5 comments on "The lumbering ogre of Enterprise Governance is no replacement for real Quality Management."

  • Chris says:

    Looks to me like the message about risk tolerance was received loud and clear.

    “The management” maximized short-term shareholder value. Bummer for everybody else. If you don’t like that maximand, then I think “governance” is indeed the way to fix it – the lawmaking kind.

  • Well, I don’t hate the Taleb’s book, but I totally hate such blatant delusions as “a black swan (events with the potential for severe impact to business and a low rate of occurrence)”

    Thanks for setting the setting the record straight. I think we in security need a nice and clear (well, as clear as possible) separation between:

    – rare due to a combination of HUGE stupidity with HUGE luck – well, until that moment 🙂

    – rare due to complete, inherent unpredctability (black swan)

  • Andre Gironda says:

    Awesome post. Love to hear people tear down the industry accepted terminology.

    I agree that governance and quality management is key. Corporate Governance and IT Governance is at least well understood and has issuing frameworks, even if you don’t like some of them (COSO, which I do — but needs to be combined with IT governance as well).

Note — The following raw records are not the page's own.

One subsystem of AGORA2 Streptococcus pneumoniae GA52306, a genome-scale metabolic model of Streptococcus pneumoniae GA52306, version 2.01: 19 reactions and 7 genes.

1. Amylomaltase (maltotriose), EC 2.4.1.25
   Maltose + maltotriose => D-glucose + Maltotetraose  (cytosol)
   Genes: SPAR115_RS13375

2. beta-glucosidase (methyl-alpha-D-glucoside), EC 3.2.1.21
   Water + alpha-Methyl-D-glucoside <=> D-glucose + methanol  (cytosol)
   Genes: SPAR115_RS04705 or SPAR115_RS12870

3. beta-glucosidase, EC 3.2.1.21
   Water + beta-Methylglucoside <=> D-glucose + methanol  (cytosol)
   Genes: SPAR115_RS12870 or SPAR115_RS04705

4. Amylomaltase (maltotetraose), EC 2.4.1.25
   Maltose + Maltotetraose => D-glucose + maltopentaose  (cytosol)
   Genes: SPAR115_RS13375

5. Amylomaltase (maltopentaose), EC 2.4.1.25
   Maltose + maltopentaose => D-glucose + Maltohexaose  (cytosol)
   Genes: SPAR115_RS13375

6. Amylomaltase (maltohexaose), EC 2.4.1.25
   Maltose + Maltohexaose => D-glucose + maltoheptaose  (cytosol)
   Genes: SPAR115_RS13375

7. Maltodextrin phosphorylase (maltoheptaose), EC 2.4.1.1
   maltoheptaose + hydrogenphosphate <=> D-Glucose 1-phosphate + Maltohexaose  (cytosol)
   Genes: SPAR115_RS13370

8. Maltodextrin phosphorylase (maltopentaose), EC 2.4.1.1
   maltopentaose + hydrogenphosphate <=> D-Glucose 1-phosphate + Maltotetraose  (cytosol)
   Genes: SPAR115_RS13370

9. Maltodextrin phosphorylase (maltohexaose), EC 2.4.1.1
   Maltohexaose + hydrogenphosphate <=> D-Glucose 1-phosphate + maltopentaose  (cytosol)
   Genes: SPAR115_RS13370

10. Alpha-Amylase, Extracellular (Glygn2 -> Glygn4)
   glycogen, structure 2 (glycogenin-1,6-{7[1,4-Glc], 4[1,4-Glc]}) + 8 Water => 8 D-glucose + glycogen, structure 4 (glycogenin-1,6-{2[1,4-Glc], [1,4-Glc]})  (extracellular space)

11. Oligo-1, 6-Glucosidase (Glygn4 -> Glygn5), Extracellular
   glycogen, structure 4 (glycogenin-1,6-{2[1,4-Glc], [1,4-Glc]}) + Water => D-glucose + glycogen, structure 5 (glycogenin-2[1,4-Glc])  (extracellular space)

12. Glucoamylase, Extracellular (Glygn5 -> Malt)
   glycogen, structure 5 (glycogenin-2[1,4-Glc]) + Water => Tyr-194 of apo-glycogenin protein (primer for glycogen synthesis) + Maltose  (extracellular space)

13. 1,4-beta-D-Glucan glucohydrolase, EC 3.2.1.21
   cellobiose + Water => 2 D-glucose  (cytosol)
   Genes: SPAR115_RS12870 or SPAR115_RS04705

14. beta-fructofuranosidase, EC 3.2.1.26
   Water + Sucrose 6-phosphate => D-Fructose + D-Glucose 6-phosphate  (cytosol)

15. glycogen synthase (ADPGlc), EC 2.4.1.21
   ADP alpha-D-glucoside(2-) => ADP + Glycogen + proton  (cytosol)
   Genes: SPAR115_RS08545

16. glycogen phosphorylase
   Glycogen + hydrogenphosphate => D-Glucose 1-phosphate  (cytosol)
   Genes: SPAR115_RS13370

17. Alpha-Glucosidase, EC 3.2.1.20
   Water + Maltose => 2 D-glucose  (cytosol)
   Genes: SPAR115_RS04875

18. maltose-6-phosphate hydrolase, EC 3.2.1.122
   Water + Maltose 6-phosphate => D-Glucose 6-phosphate + D-glucose  (cytosol)

19. trehalose-6-phosphate hydrolase, EC 3.2.1.93
   Water + alpha,alpha-Trehalose 6-phosphate => D-Glucose 6-phosphate + D-glucose  (cytosol)
   Genes: SPAR115_RS11950

Genes: SPAR115_RS13375, SPAR115_RS12870, SPAR115_RS04705, SPAR115_RS13370, SPAR115_RS08545, SPAR115_RS04875, SPAR115_RS11950

Subsystem: Starch and sucrose metabolism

    For IT and Ops, data and system quality management is not widely understood or commonly practiced. The Gartner Infrastructure Maturity Model is better, IMO, than ISO 20k / ITIL in terms of systems quality management. However, there is a huge lack of system quality management in general… network management and service management takes a precedent.

    Worse, there is nothing out there for data quality management. I’ve seen about one book on the subject and this was very recent. Actual implementations of data quality management are non-existent. How can we expect data security (and application security) without data quality management? Also, it appears that you have misplaced appdev’s and SQE’s role in application quality management as well — not many organizations operate solely via COTS and there is always a high degree of application customization that is mired in appdev.

    Also missing for orgs is Data and AppDev Governance. Would these map directly to IT Governance or fall under its umbrella? Should they?

    Enterprise Governance that includes these elements does appear to be on Gartner’s radar (or would that be Forrester who markets their superior radar?) in their form of Enterprise Security Intelligence (ESI), but it appears too tactical and operational without being very strategic. GRC dashboards must be cross-organizational and account for silos by listing the on-going current implementations of controls/mitigations alongside the preferred controls/mitigations as well as the optimal controls/mitigations. They must influence (and be influenced by) actual governance (as you describe — although I would add Enterprise architecture and capital planning) as well as have cross-discipline tactical controls that have proven to be both sufficient and efficient to prevent and reduce the in-scope risks.

  • Even so, for me a Black Swan aspect of the incident has been the subsequent reputational damage to BP. This has not been a trial by public media, but trial by social media and ultimately, trial by PageRank. In web 2.0 there is no such thing as yesterday’s news, or yesterday’s newspapers wrapping up today’s fish and chips. Links are just as good today as they were yesterday, and continue to remain search-worthy far into the future as long as PageRank deems them to be so. Holding steady at approximately two thirds of the search market, Google via PageRank has become the default arbiter of Internet truth.

    http://lukenotricks.blogspot.com/2010/09/bp-and-trial-by-pagerank.html

  • mick says:

    Guys – just found the blog…loving the rants; but more so the fact that at least some people in this industry of ours have the capability and will to apply critical thinking to what is blatently a canon of self perpetuating delusions and inaccuracies.